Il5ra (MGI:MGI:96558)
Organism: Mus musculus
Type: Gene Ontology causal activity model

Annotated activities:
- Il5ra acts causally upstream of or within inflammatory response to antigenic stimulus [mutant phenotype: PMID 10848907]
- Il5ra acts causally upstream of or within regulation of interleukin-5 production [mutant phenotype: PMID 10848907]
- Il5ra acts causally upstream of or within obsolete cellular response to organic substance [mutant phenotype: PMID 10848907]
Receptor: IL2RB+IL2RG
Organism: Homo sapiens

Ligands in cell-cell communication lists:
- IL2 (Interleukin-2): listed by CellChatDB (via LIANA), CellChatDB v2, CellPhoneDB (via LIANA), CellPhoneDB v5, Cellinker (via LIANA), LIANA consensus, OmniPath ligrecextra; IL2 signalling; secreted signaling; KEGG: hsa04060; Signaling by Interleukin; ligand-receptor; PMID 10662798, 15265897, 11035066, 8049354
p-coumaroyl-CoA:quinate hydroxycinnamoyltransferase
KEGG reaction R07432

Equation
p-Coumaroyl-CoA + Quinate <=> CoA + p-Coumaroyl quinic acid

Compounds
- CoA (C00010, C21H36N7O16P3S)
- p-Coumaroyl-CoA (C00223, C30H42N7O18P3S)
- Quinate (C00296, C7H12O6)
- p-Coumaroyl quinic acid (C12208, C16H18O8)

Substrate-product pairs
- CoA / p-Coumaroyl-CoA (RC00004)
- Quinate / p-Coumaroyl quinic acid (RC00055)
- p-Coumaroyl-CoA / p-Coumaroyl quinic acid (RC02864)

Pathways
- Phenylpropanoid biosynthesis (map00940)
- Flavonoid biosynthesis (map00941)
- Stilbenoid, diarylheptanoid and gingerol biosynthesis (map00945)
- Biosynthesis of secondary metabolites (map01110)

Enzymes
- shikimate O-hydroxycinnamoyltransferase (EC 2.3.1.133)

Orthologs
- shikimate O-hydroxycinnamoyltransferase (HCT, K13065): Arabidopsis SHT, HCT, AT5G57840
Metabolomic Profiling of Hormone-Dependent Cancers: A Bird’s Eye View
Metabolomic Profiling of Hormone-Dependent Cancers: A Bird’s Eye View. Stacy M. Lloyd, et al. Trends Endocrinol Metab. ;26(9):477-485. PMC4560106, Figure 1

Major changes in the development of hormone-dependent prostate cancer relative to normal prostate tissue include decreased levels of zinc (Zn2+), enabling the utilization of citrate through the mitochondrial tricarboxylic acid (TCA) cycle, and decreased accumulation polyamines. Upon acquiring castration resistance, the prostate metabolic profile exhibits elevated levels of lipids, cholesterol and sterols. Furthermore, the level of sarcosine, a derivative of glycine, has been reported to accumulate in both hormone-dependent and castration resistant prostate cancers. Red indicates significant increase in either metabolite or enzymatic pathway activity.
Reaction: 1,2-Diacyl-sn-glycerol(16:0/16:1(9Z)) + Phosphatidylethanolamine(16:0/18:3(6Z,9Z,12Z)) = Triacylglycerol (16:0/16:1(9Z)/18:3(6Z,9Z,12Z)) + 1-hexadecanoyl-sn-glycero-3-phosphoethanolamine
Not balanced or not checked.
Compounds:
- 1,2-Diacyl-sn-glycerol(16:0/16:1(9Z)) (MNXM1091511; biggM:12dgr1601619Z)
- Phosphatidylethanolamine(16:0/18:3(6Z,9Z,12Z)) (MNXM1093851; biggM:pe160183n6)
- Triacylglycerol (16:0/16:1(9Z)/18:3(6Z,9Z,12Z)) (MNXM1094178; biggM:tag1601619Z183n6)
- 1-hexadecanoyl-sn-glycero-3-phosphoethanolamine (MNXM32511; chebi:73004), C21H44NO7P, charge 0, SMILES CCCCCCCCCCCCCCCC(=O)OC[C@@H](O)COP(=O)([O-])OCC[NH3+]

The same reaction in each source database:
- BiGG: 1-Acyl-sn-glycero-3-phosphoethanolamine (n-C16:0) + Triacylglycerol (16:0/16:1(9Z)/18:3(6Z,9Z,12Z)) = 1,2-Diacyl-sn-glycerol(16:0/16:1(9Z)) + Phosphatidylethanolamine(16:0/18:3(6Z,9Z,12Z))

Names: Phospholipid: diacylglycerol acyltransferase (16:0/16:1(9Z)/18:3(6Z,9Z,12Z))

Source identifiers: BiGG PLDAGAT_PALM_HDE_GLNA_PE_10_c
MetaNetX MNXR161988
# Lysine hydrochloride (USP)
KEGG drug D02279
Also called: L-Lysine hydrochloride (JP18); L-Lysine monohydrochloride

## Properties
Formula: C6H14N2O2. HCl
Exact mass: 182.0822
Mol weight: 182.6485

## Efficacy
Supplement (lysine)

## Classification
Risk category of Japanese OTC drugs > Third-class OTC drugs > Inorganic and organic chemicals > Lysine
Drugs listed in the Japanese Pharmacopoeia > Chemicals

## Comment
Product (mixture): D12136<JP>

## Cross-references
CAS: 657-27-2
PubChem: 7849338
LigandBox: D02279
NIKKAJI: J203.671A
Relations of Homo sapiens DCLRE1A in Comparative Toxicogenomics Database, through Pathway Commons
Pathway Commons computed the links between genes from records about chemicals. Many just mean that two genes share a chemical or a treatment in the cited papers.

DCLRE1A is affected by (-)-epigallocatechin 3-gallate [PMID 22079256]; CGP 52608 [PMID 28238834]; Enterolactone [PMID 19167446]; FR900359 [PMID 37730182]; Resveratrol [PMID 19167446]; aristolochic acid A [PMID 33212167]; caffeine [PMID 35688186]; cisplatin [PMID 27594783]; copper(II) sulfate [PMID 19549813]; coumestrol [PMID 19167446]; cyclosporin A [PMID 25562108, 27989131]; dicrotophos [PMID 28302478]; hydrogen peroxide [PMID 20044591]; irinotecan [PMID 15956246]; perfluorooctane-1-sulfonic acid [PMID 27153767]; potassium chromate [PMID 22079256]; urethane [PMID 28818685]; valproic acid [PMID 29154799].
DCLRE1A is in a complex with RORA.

# # # # #

- **WORK INSTRUCTIONS**
Retype only the lines above between the line with "PMC4560106, Figure 1" and the line with "- Triacylglycerol (16:0/16:1(9Z)/18:3(6Z,9Z,12Z))", counting those two lines as well, and keep every character as it is.

- **SOLUTION**
Metabolomic Profiling of Hormone-Dependent Cancers: A Bird’s Eye View. Stacy M. Lloyd, et al. Trends Endocrinol Metab. ;26(9):477-485. PMC4560106, Figure 1

Major changes in the development of hormone-dependent prostate cancer relative to normal prostate tissue include decreased levels of zinc (Zn2+), enabling the utilization of citrate through the mitochondrial tricarboxylic acid (TCA) cycle, and decreased accumulation polyamines. Upon acquiring castration resistance, the prostate metabolic profile exhibits elevated levels of lipids, cholesterol and sterols. Furthermore, the level of sarcosine, a derivative of glycine, has been reported to accumulate in both hormone-dependent and castration resistant prostate cancers. Red indicates significant increase in either metabolite or enzymatic pathway activity.
Reaction: 1,2-Diacyl-sn-glycerol(16:0/16:1(9Z)) + Phosphatidylethanolamine(16:0/18:3(6Z,9Z,12Z)) = Triacylglycerol (16:0/16:1(9Z)/18:3(6Z,9Z,12Z)) + 1-hexadecanoyl-sn-glycero-3-phosphoethanolamine
Not balanced or not checked.
Compounds:
- 1,2-Diacyl-sn-glycerol(16:0/16:1(9Z)) (MNXM1091511; biggM:12dgr1601619Z)
- Phosphatidylethanolamine(16:0/18:3(6Z,9Z,12Z)) (MNXM1093851; biggM:pe160183n6)
- Triacylglycerol (16:0/16:1(9Z)/18:3(6Z,9Z,12Z)) (MNXM1094178; biggM:tag1601619Z183n6)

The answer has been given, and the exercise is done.